Prior to the race, ABC’s Jack Whittaker asked Shoemaker if the No. 1 post was any kind of handicap. Shoemaker said, “I don’t think No. 1 position is the best position you can have because the rail kinda comes out a little bit right at the start. But he is not a real quick horse anyway, so it’ll probably be all right.”

Ferdinand went from last to first and I fell in love with closers. It turned into a curse for every first Saturday in May. I lost more than a few Jeffersons.

For 36 years, I have been waiting for another Ferdinand.

I’ve been waiting for another Whittingham, the “Bald Eagle,” who never brought a colt to the Derby unless he thought he was ready. I’ve been waiting for another “Willie the Shoe” Shoemaker, whose trip in 1986 might be the greatest piece of jockeying in Derby history.

Saturday brings the 148th running of the Kentucky Derby at Churchill Downs. Post time is 6:57 p.m. This year’s field of 20 is deep in talent with no clear favorite. As usual, I summoned my two favorite handicappers to provide their analysis.

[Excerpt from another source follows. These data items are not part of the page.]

Aminobenzoate degradation in Gardnerella vaginalis 409-05
Subsystem of 553190.4 (emmamglass/PATHGENN), a genome-scale metabolic model of Gardnerella vaginalis 409-05. It holds 4 reactions and 3 genes.
The model file names no subsystems; reactions are grouped by the subsystem or pathway that their identifiers have in BiGG, VMH, KEGG or MetaCyc.

reaction | equation | compartment | EC | gene rule | PMID
rxn31962_c: nitrosobenzene:NADP+ oxidoreductase | Nitrobenzol + NADPH + H+ ⇌ Nitrosobenzene + H2O + NADP | cytosol | 1.7.1.- | ag:AAK26512 | -
rxn32220_c: hydroxylaminobenzene:NADP+ oxidoreductase | NADPH + H+ + Nitrosobenzene ⇌ N-Hydroxyarylamine + NADP | cytosol | 1.7.1.- | ag:AAK26512 | -
rxn03869_c: Acylamide aminohydrolase | Benzamide + H2O → Benzoate + NH3 | cytosol | 3.5.1.4 | vei:Veis_0353 or lagg:B0E33_10030 | -
rxn03592_c: rxn03592 | NH3 + Protocatechuate → O2 + 3 H+ + ABEE | cytosol | 1.14.12.- | - | -

Genes: ag:AAK26512, vei:Veis_0353, lagg:B0E33_10030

“The race is wide-open,” said Bob Clancy, former racing editor at the Hartford Courant. “There’s no 50-to-one shot in the field. It’s really tough to pick. I knocked it down to seven fairly quickly, but this race could go anywhere.”

Last year, Clancy picked longshot Mandaloun to win, and he did – but only after Medina Spirit was disqualified for testing positive for a banned substance. (Medina Spirit’s trainer, the legendary Bob Baffert, has been banned from this year’s Derby and Preakness, but his veritable proxy, Tim Yakteen, has two Baffert-trained horses entered Saturday. Bah.)

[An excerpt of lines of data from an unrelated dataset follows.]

One subsystem of P3_A9 (Mvgnu/glyclact), a genome-scale metabolic model of an organism or community that the file does not name: 40 reactions and 15 genes.
The model file names no subsystems; reactions are grouped by the subsystem or pathway that their identifiers have in BiGG, VMH, KEGG or MetaCyc.

1. 2-Acetolactate methylmutase
   (S)-2-Acetolactate => 2-Oxo-3-hydroxyisovalerate  (cytosol)
   Genes: IEIDKBMP_02041

2. (R)-2,3-Dihydroxy-3-methylbutanoate:NADP+ oxidoreductase
   (R)-2,3-Dihydroxy-3-methylbutanoate + NADP+ <=> 2-Oxo-3-hydroxyisovalerate + H+ + NADPH  (cytosol)
   Genes: IEIDKBMP_02041

3. Acetolactate synthase, EC 2.2.1.6
   (S)-2-Acetolactate + Thiamine diphosphate <=> Hydroxy ethyl Thiamin diphosphate + Pyruvate  (cytosol)

4. O3-Acetyl-L-serine acetate-lyase (adding hydrogen sulfide)
   O-Acetyl-L-serine + Reduced thioredoxin + Thiosulfate => Acetate + L-Cysteine + Sulfite + Oxidized thioredoxin + H+  (cytosol)
   Genes: IEIDKBMP_05856

5. Gly-Cys aminopeptidase
   Gly-Cys + H2O <=> L-Cysteine + Glycine + H+  (cytosol)
   Genes: IEIDKBMP_03704

6. Aminopeptidase
   Gly asn L + H2O <=> L-Asparagine + Glycine  (cytosol)
   Genes: IEIDKBMP_03704

7. Aminopeptidase
   Gly asp L + H2O <=> L-Aspartate + Glycine  (cytosol)
   Genes: IEIDKBMP_03704

8. Aminopeptidase
   Ala L asp L + H2O <=> L-Alanine + L-Aspartate  (cytosol)
   Genes: IEIDKBMP_03704

9. L-alanine dehydrogenase, EC 1.4.1.1
   L-Alanine + H2O + NAD+ => H+ + NADH + Ammonium + Pyruvate  (cytosol)
   Genes: IEIDKBMP_04199

10. Aminopeptidase
   Ala-Gln + H2O <=> L-Alanine + L-Glutamine  (cytosol)
   Genes: IEIDKBMP_03704

11. Aminopeptidase
   H2O + H+ + Met L ala L C8H16N2O3S <=> L-Alanine + L-Methionine  (cytosol)
   Genes: IEIDKBMP_03704

12. Aminopeptidase
   Ala-L-Thr-L + H2O <=> L-Alanine + L-Threonine  (cytosol)
   Genes: IEIDKBMP_03704

13. Aminopeptidase
   L-alanylglycine + H2O <=> L-Alanine + Glycine  (cytosol)
   Genes: IEIDKBMP_03704

14. Aminopeptidase
   Ala L glu L + H2O <=> L-Alanine + L-Glutamate  (cytosol)
   Genes: IEIDKBMP_03704

15. Aminopeptidase
   Ala-Leu + H2O <=> L-Alanine + L-Leucine  (cytosol)
   Genes: IEIDKBMP_03704

16. Aminopeptidase
   Ala-His + H2O <=> L-Alanine + L-Histidine  (cytosol)
   Genes: IEIDKBMP_03704

17. Gly-Leu aminopeptidase
   Gly-Leu + H2O <=> Glycine + L-Leucine + H+  (cytosol)
   Genes: IEIDKBMP_03704

18. Aminopeptidase
   Gly-Gln + H2O <=> L-Glutamine + Glycine  (cytosol)
   Genes: IEIDKBMP_03704

19. Carbamoyl-phosphate synthase (glutamine-hydrolysing)
   2 ATP + L-Glutamine + H2O + Bicarbonate => 2 ADP + Carbamoyl phosphate + L-Glutamate + 2 H+ + Phosphate  (cytosol)
   Genes: IEIDKBMP_03922

20. Aminopeptidase
   Gly glu L + H2O <=> L-Glutamate + Glycine  (cytosol)
   Genes: IEIDKBMP_03704

21. Ornithine transacetylase, EC 2.3.1.35
   N2-Acetyl-L-ornithine + L-Glutamate <=> N-Acetyl-L-glutamate + Ornithine  (cytosol)
   Genes: IEIDKBMP_05920

22. Aminopeptidase
   Gly-Met + H2O <=> Glycine + L-Methionine  (cytosol)
   Genes: IEIDKBMP_03704

23. Gly-Phe aminopeptidase
   Gly-Phe + H2O <=> Glycine + L-Phenylalanine + H+  (cytosol)
   Genes: IEIDKBMP_03704

24. Gly-Try aminopeptidase
   Gly-Tyr + H2O <=> Glycine + L-Tyrosine + H+  (cytosol)
   Genes: IEIDKBMP_03704

25. Pyridoxal-5-phosphate synthase
   Glyceraldehyde 3-phosphate + L-Glutamine + Alpha-D-Ribose 5-phosphate => L-Glutamate + 3 H2O + H+ + Phosphate + Pyridoxal 5'-phosphate  (cytosol)
   Genes: IEIDKBMP_06224

26. Pyridoxal-5-phosphate synthase
   Glyceraldehyde 3-phosphate + L-Glutamine + D-Ribulose 5-phosphate => L-Glutamate + 3 H2O + H+ + Phosphate + Pyridoxal 5'-phosphate  (cytosol)
   Genes: IEIDKBMP_02396 and IEIDKBMP_06223

27. Phospho-threonine phosphatase
   H2O + L-Threonine O-3-phosphate <=> Phosphate + L-Threonine  (cytosol)
   Genes: IEIDKBMP_03807

28. Aminopeptidase
   Gly pro L C7H12N2O3 + H2O => Glycine + H+ + L-Proline  (cytosol)
   Genes: IEIDKBMP_03704

29. Aminopeptidase
   H2O + Proline-histidine-glutamine tripeptide => L-Glutamate + L-Histidine + L-Proline  (cytosol)
   Genes: IEIDKBMP_03704

30. Aminopeptidase
   H2O + Lysine-glutamine-glycine tripeptide => L-Glutamate + Glycine + L-Lysine  (cytosol)
   Genes: IEIDKBMP_03704

31. Aminopeptidase
   Glycine-glycine-glutamine tripeptide + H2O => L-Glutamine + 2 Glycine  (cytosol)
   Genes: IEIDKBMP_03704

32. Aminopeptidase
   H2O + Serine-glutamine-glycine tripeptide => L-Glutamate + Glycine + L-Serine  (cytosol)
   Genes: IEIDKBMP_03704

33. 3',5'-bisphosphate nucleotidase
   H2O + Adenosine 3',5'-bisphosphate => AMP + Phosphate  (cytosol)

34. Carboxyspermidine dehydrogenase, EC 1.5.1.43
   L-Aspartate 4-semialdehyde + H+ + NADPH + Putrescine => Carboxyspermidine + H2O + NADP+  (cytosol)
   Genes: IEIDKBMP_02521

35. Carboxynorspermidine decarboxylase, EC 4.1.1.96
   Carboxyspermidine + H+ => CO2 + Spermidine  (cytosol)
   Genes: IEIDKBMP_02520

36. 3-deoxy-D-arabino-heptulosonate 7-phosphate synthetase
   D-Erythrose 4-phosphate + H2O + Phosphoenolpyruvate => 2-Dehydro-3-deoxy-D-arabino-heptonate 7-phosphate + Phosphate  (cytosol)
   Genes: IEIDKBMP_00721

37. 5-methyltetrahydropteroyltriglutamate methyltransferase
   S-Adenosyl-L-homocysteine + H+ + 5 Methyltetrahydropteroyltri L glutamate C25H36N8O12 <=> S-Adenosyl-L-methionine + Tetrahydropteroyltri L glutamate C24H34N8O12  (cytosol)
   Genes: IEIDKBMP_03384

38. 3-phosphoshikimate 1-carboxyvinyltransferase
   Phosphoenolpyruvate + Shikimate 5-phosphate <=> 5-O-(1-Carboxyvinyl)-3-phosphoshikimate + Phosphate  (cytosol)

39. Threonine synthase
   H2O + O-Phospho-L-homoserine => Phosphate + L-Threonine  (cytosol)
   Genes: IEIDKBMP_06171

40. Phenylpyruvate oxidation chemical
   O2 + Phenylpyruvate => Benzaldehyde + H+ + Oxalate  (cytosol)

Genes: IEIDKBMP_02041, IEIDKBMP_05856, IEIDKBMP_04199, IEIDKBMP_03704, IEIDKBMP_03922, IEIDKBMP_02520, IEIDKBMP_02521, IEIDKBMP_00721, IEIDKBMP_03384, IEIDKBMP_05920, IEIDKBMP_06224, IEIDKBMP_02396, IEIDKBMP_06223, IEIDKBMP_03807, IEIDKBMP_06171

Subsystem: Amino Acid Metabolism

This year, Clancy's superfecta looks like this: Charge It (gate No. 4, morning line odds of 20-1), Epicenter (No. 3, 7-2), Mo Donegal (No. 1, 10-1) and Taiba (No. 12, 12-1).

“Three more horses I’ll mention are Cyberknife (No. 16, 20-1), Simplification (No. 13, 20-1) and White Abarrio (No. 15, 10-1),” Clancy said.

Last year, former Dispatch racing editor Scott Davis picked Hot Rod Charlie because Davis knows what he's doing. I picked Hot Rod because his father, Oxbow, was like an old friend. Hot Rod finished second.

This year, Davis is going with White Abarrio to win and he’s playing him with Epicenter, Mo Donegal and Zandon (No 10, 3-1).

Zandon is one of the early favorites to win the 148th running of the Kentucky Derby.
Zandon is one of the early favorites to win the 148th running of the Kentucky Derby.

“The chalk looks pretty good here,” Davis said, “but who likes to bet chalk?”

The morning-line favorites were, in order, Zandon, Epicenter, Messier (No. 6, 8-1) and White Abarrio. Their odds will change right up to race time.

Generally speaking, Epicenter is considered the horse best-primed to win Saturday. But he’s not best-positioned. On his left, he has brutish Mo Donegal on the rail. On his right, he has pure speed in Summer is Tomorrow (No. 4, 30-1).

Epicenter, a frontrunner, could get squeezed between Mo and the field, or he can try to run early with Summer is Tomorrow and empty his tank too early.

Zandon, a closer, has been flying in his pre-Derby workouts. But he couldn’t beat Epicenter when they went head-to-head at the Risen Star in February.

My pick is Mo Donegal.

The last horse to win from the No. 1 gate was Ferdinand, 36 years ago. A major reason for this is the points system that replaced the graded stakes criteria for Derby qualifying beginning in 2013. That was the last year a deep closer (Orb) won the Run for the Roses.

Since, the points system has tended to consistently favor horses who get clear of traffic problems and run with the early pace. We’re talking about quality frontrunners or stalkers who are lucky enough to draw posts Nos. 5-15.

This year, with no clear favorite in the field, the dread No. 1 post seems even more dreadful. I’m going with Mo anyway.

His trainer, Todd Pletcher, has won two Derbies and his jockey, Irad Ortiz, is quality. Pletcher and Ortiz came out of the No. 1 gate with Known Agenda and finished eighth last year. They will have a plan.

They have a better horse this year, a nimble, quick-footed colt who tends to fly over the final furlong (see: Wood Memorial). This is an athlete who focuses on closing the deal. He is vaguely reminiscent of a horse that still charges down the stretch in my distant memory.

Mo Donegal may never again go off at 10 to 1.